Lo mejor sería apurar el momento, dejarse llevar hacia el lado jovial realzado por el buen tiempo y la brisa adriática. Regresar al silencio mental. Vivir... Todos ellos propósitos frustrados, como tantos otros, porque después de dejar de lado la iglesia del Spirito Santo y cruzar el puente de Ca’ Balà chocó de frente contra una imagen en la que tropezaron sus resoluciones.
Un embarcadero. Sentada de espaldas a la fondamenta, con las piernas colgando hacia el agua, sobre el brillo estelado del sol de media tarde en el canal. Quieta. Mirando hacia el Bauer en la Giudecca. De espaldas y con el cabello domado en la trenza que tanto le gustaba lucir, siempre reconocible para él.
Era Anna con su figura estilizada, hermosa en su quietud dibujando su perfil elegante a contraluz del agua refulgente del atardecer. Y es que no era difícil imaginársela en ese lugar de sus paseos, confidencias y proyectos que lanzaron al futuro envueltos en un velo tejido con manos enlazadas, besos encadenados o helados compartidos.
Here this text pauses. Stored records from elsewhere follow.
Canonical Wnt signaling pathway
Canonical Wnt signaling in diabetic retinopathy. Qian Chen, et al. Vision Res. 2017 Oct;139:47-58. PMC6636823, F1

The canonical Wnt signaling pathway. (A) In the absence of Wnt, β-catenin (β-cat) interacts with the destruction complex formed by a scaffold protein Axin, casein kinase Iα (CKIα) and glycogen synthase kinase 3 beta (GSK-3b) as well as adenomatous polyposis coli (APC), and is constitutively phosphorylated and degraded. (B) In the presence of Wnt, Wnt binds to frizzled receptor (Fzd) and co-receptor low-density lipoprotein receptor-related protein 5 or 6 (LRP5/6). LPR5/6 is phosphorylated, which leads to the recruitment and phosphorylation of Dishevelled (Dvl). Subsequently, Axin is recruited to the receptor complex and the destruction complex is disassembled, blocking the phosphorylation of soluble cytoplasmic β-cat. β-cat is then stabilized and translocates to the nucleus to activate transcription of target genes.

Automatic matches of the figure's words to Homo sapiens gene names (unchecked): GSK3B, APC, LRP6, LRP5
Automatic matches of the figure's words to Mus musculus gene names (unchecked): Gsk3b, Apc, Lrp6, Lrp5
Time scale:
The transition from decreased ovarian reserve to POI follows a progressive timeline spanning several years, with distinct pre-POI and early POI phases, with AMH declining 1–3 years before FSH elevation. FSH levels (10–20 IU/L) and AFC reduction (<5 follicles) occur 2–4 years before clinical POI onset, marking a critical window for early detection. In cases of environmental and chemical-induced ovarian toxicity, progression occurs on a much faster timescale. Acute DMBA exposure (50 mg/kg) depletes follicles within 5–6 days, while subchronic TBT exposure (500 ng/kg/day) disrupts ovarian function within 2–4 weeks. Chronic toxicant exposure (>30 days) leads to irreversible follicular depletion, mimicking natural POI but at an accelerated rate. Similarly, smokers experience POI 4–6 years earlier than non-smokers, reinforcing the role of lifestyle and environmental factors in ovarian aging.

Taxonomic applicability:
This KER applies primarily to female mammals, with the strongest evidence derived from rodent, human clinical and epidemiological studies. The mechanistic basis of ovarian reserve depletion and subsequent POI is well-conserved across rodents and non-human primates, as demonstrated in experimental models of chemically induced ovarian toxicity. However, interspecies differences in ovarian physiology, follicular dynamics, and hormonal regulation may affect the exact timeline and severity of POI onset. The KER is not applicable to males, as ovarian reserve is a female-specific physiological parameter. Additionally, species with prolonged reproductive longevity or alternative mechanisms of ovarian maintenance may exhibit variations in response.

References:
- Ye X, Pan W, Li C, Ma X, Yin S, Zhou J, Liu J. Exposure to polycyclic aromatic hydrocarbons and risk for premature ovarian failure and reproductive hormones imbalance. J Environ Sci (China). 2020;91:1-9.
- Ogliari KS, Lichtenfels AJ, de Marchi MR, Ferreira AT, Dolhnikoff M, Saldiva PH. Intrauterine exposure to diesel exhaust diminishes adult ovarian reserve. Fertil Steril. 2013;99(6):1681-8.
- Anderson RA, McIlwain L, Coutts S, Kinnell HL, Fowler PA, Childs AJ. Activation of the aryl hydrocarbon receptor by a component of cigarette smoke reduces germ cell proliferation in the human fetal ovary. Mol Hum Reprod. 2014;20(1):42-8.
- Vabre P, Gatimel N, Moreau J, Gayrard V, Picard-Hagen N, Parinaud J, Leandri RD. Environmental pollutants, a possible etiology for premature ovarian insufficiency: a narrative review of animal and human data. Environ Health. 2017;16(1):37.
- Morita Y, Tsutsumi O, Taketani Y. Regulatory mechanisms of female germ cell apoptosis during embryonic development. Endocr J. 2001;48(3):289-301.
- Matikainen T, Perez GI, Jurisicova A, Pru JK, Schlezinger JJ, Ryu HY, et al. Aromatic hydrocarbon receptor-driven Bax gene expression is required for premature ovarian failure caused by biohazardous environmental chemicals. Nat Genet. 2001;28(4):355-60.
- Zhu D, Chung HF, Pandeya N, Dobson AJ, Cade JE, Greenwood DC, et al. Relationships between intensity, duration, cumulative dose, and timing of smoking with age at menopause: A pooled analysis of individual data from 17 observational studies. PLoS Med. 2018;15(11):e1002704.
- Sarmento IV, Merlo E, Meyrelles SS, Vasquez EC, Warner GR, Gonsioroski A, et al. Subchronic and Low Dose of Tributyltin Exposure Leads to Reduced Ovarian Reserve, Reduced Uterine Gland Number, and Other Reproductive Irregularities in Female Mice. Toxicol Sci. 2020;176(1):74-85.
- Jiao X, Meng T, Zhai Y, Zhao L, Luo W, Liu P, Qin Y. Ovarian Reserve Markers in Premature Ovarian Insufficiency: Within Different Clinical Stages and Different Etiologies. Front Endocrinol (Lausanne). 2021;12:601752.
- Hoyer PB, Sipes IG. Assessment of follicle destruction in chemical-induced ovarian toxicity. Annu Rev Pharmacol Toxicol. 1996;36:307-31.
- Jaiswar SP, Natu SM, Sujata, Sankhwar PL, Manjari G. Prediction of Poor Ovarian response by Biochemical and Biophysical Markers: A Logistic Regression Model. J Obstet Gynaecol India. 2015;65(6):411-6.
- Huang Y, Kuang X, Jiangzhou H, Li M, Yang D, Lai D. Using anti-Müllerian hormone to predict premature ovarian insufficiency: a retrospective cross-sectional study. Front Endocrinol (Lausanne). 2024;15:1454802.
- Barbakadze L, Kristesashvili J, Khonelidze N, Tsagareishvili G. The correlations of anti-mullerian hormone, follicle-stimulating hormone and antral follicle count in different age groups of infertile women. Int J Fertil Steril. 2015;8(4):393-8.
- Ahmeid M, Khalil M, Algburi F, Alobaidi A. The Predictive Value of Serum Progesterone and Estrogen Recepters as Diagnostic Tool for Premature Ovarian Failure. Medico-Legal Update. 2021;21:481-5.
- Zhang H, Yan J. Environment and female reproductive health: Springer; 2021.
- Jiang, D.; Meng, F. Cases Study on the Management of Diminished Ovarian Reserve (DOR) and Premature Ovarian Insufficiency (POI) with Traditional Chinese Medicine (TCM). J. Obes. Diabetes 2022
- Cui J, Wang Y. Premature ovarian insufficiency: a review on the role of tobacco smoke, its clinical harm, and treatment. J Ovarian Res. 2024;17(1):8.
- Vabre P, Gatimel N, Moreau J, Gayrard V, Picard-Hagen N, Parinaud J, Leandri RD. Environmental pollutants, a possible etiology for premature ovarian insufficiency: a narrative review of animal and human data. Environ Health. 2017;16(1):37.
- Liu B, Liu Y, Li S, Chen P, Zhang J, Feng L. Depletion of placental brain-derived neurotrophic factor (BDNF) is attributed to premature ovarian insufficiency (POI) in mice offspring. Journal of Ovarian Research. 2024;17(1):141.
- Nelson LM. Clinical practice. Primary ovarian insufficiency. N Engl J Med. 2009;360(6):606-14.
- Adiga P, Marconi N, N R, Vitthala S. Effect of intra-ovarian injection of platelet-rich plasma on the patients with a poor ovarian response (POR) or premature ovarian insufficiency (POI): a systematic review and meta-analysis. Middle East Fertility Society Journal. 2024;29.
Caption: Citrate cycle pathway in T. amphioxeia inside M. rubrum (orange-filled boxes) in comparison with that in the diatom Thalassiosira pseudonana (red-outlined boxes).
Paper: Cryptophyte farming by symbiotic ciliate host detected in situ. Dajun Qiu, et al. Proc Natl Acad Sci U S A. 2016 Oct 25;113(43):12208-12213. PMC5087057, SF4
Pathway figure: Citrate cycle pathway in T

El escozor de la cicatriz crecía en todas direcciones, por lo que Frédéric decidió en ese momento no fascinarse de nuevo, no admirar ese pasado anhelo, no hacer caso de la aparición y el presentimiento; dio media vuelta, aunque sin saber qué hacer. Al principio se quedó paralizado, pero después emprendió el camino, alejándose sin rumbo fijo. Fue casi una huida. Trazó sin saberlo una línea de fuga por la Fondamenta Fornace hacia el Canal Grande, mientras rumiaba sin poder digerir su encogimiento, que terminó en la amargura dulce de un spriz repetido.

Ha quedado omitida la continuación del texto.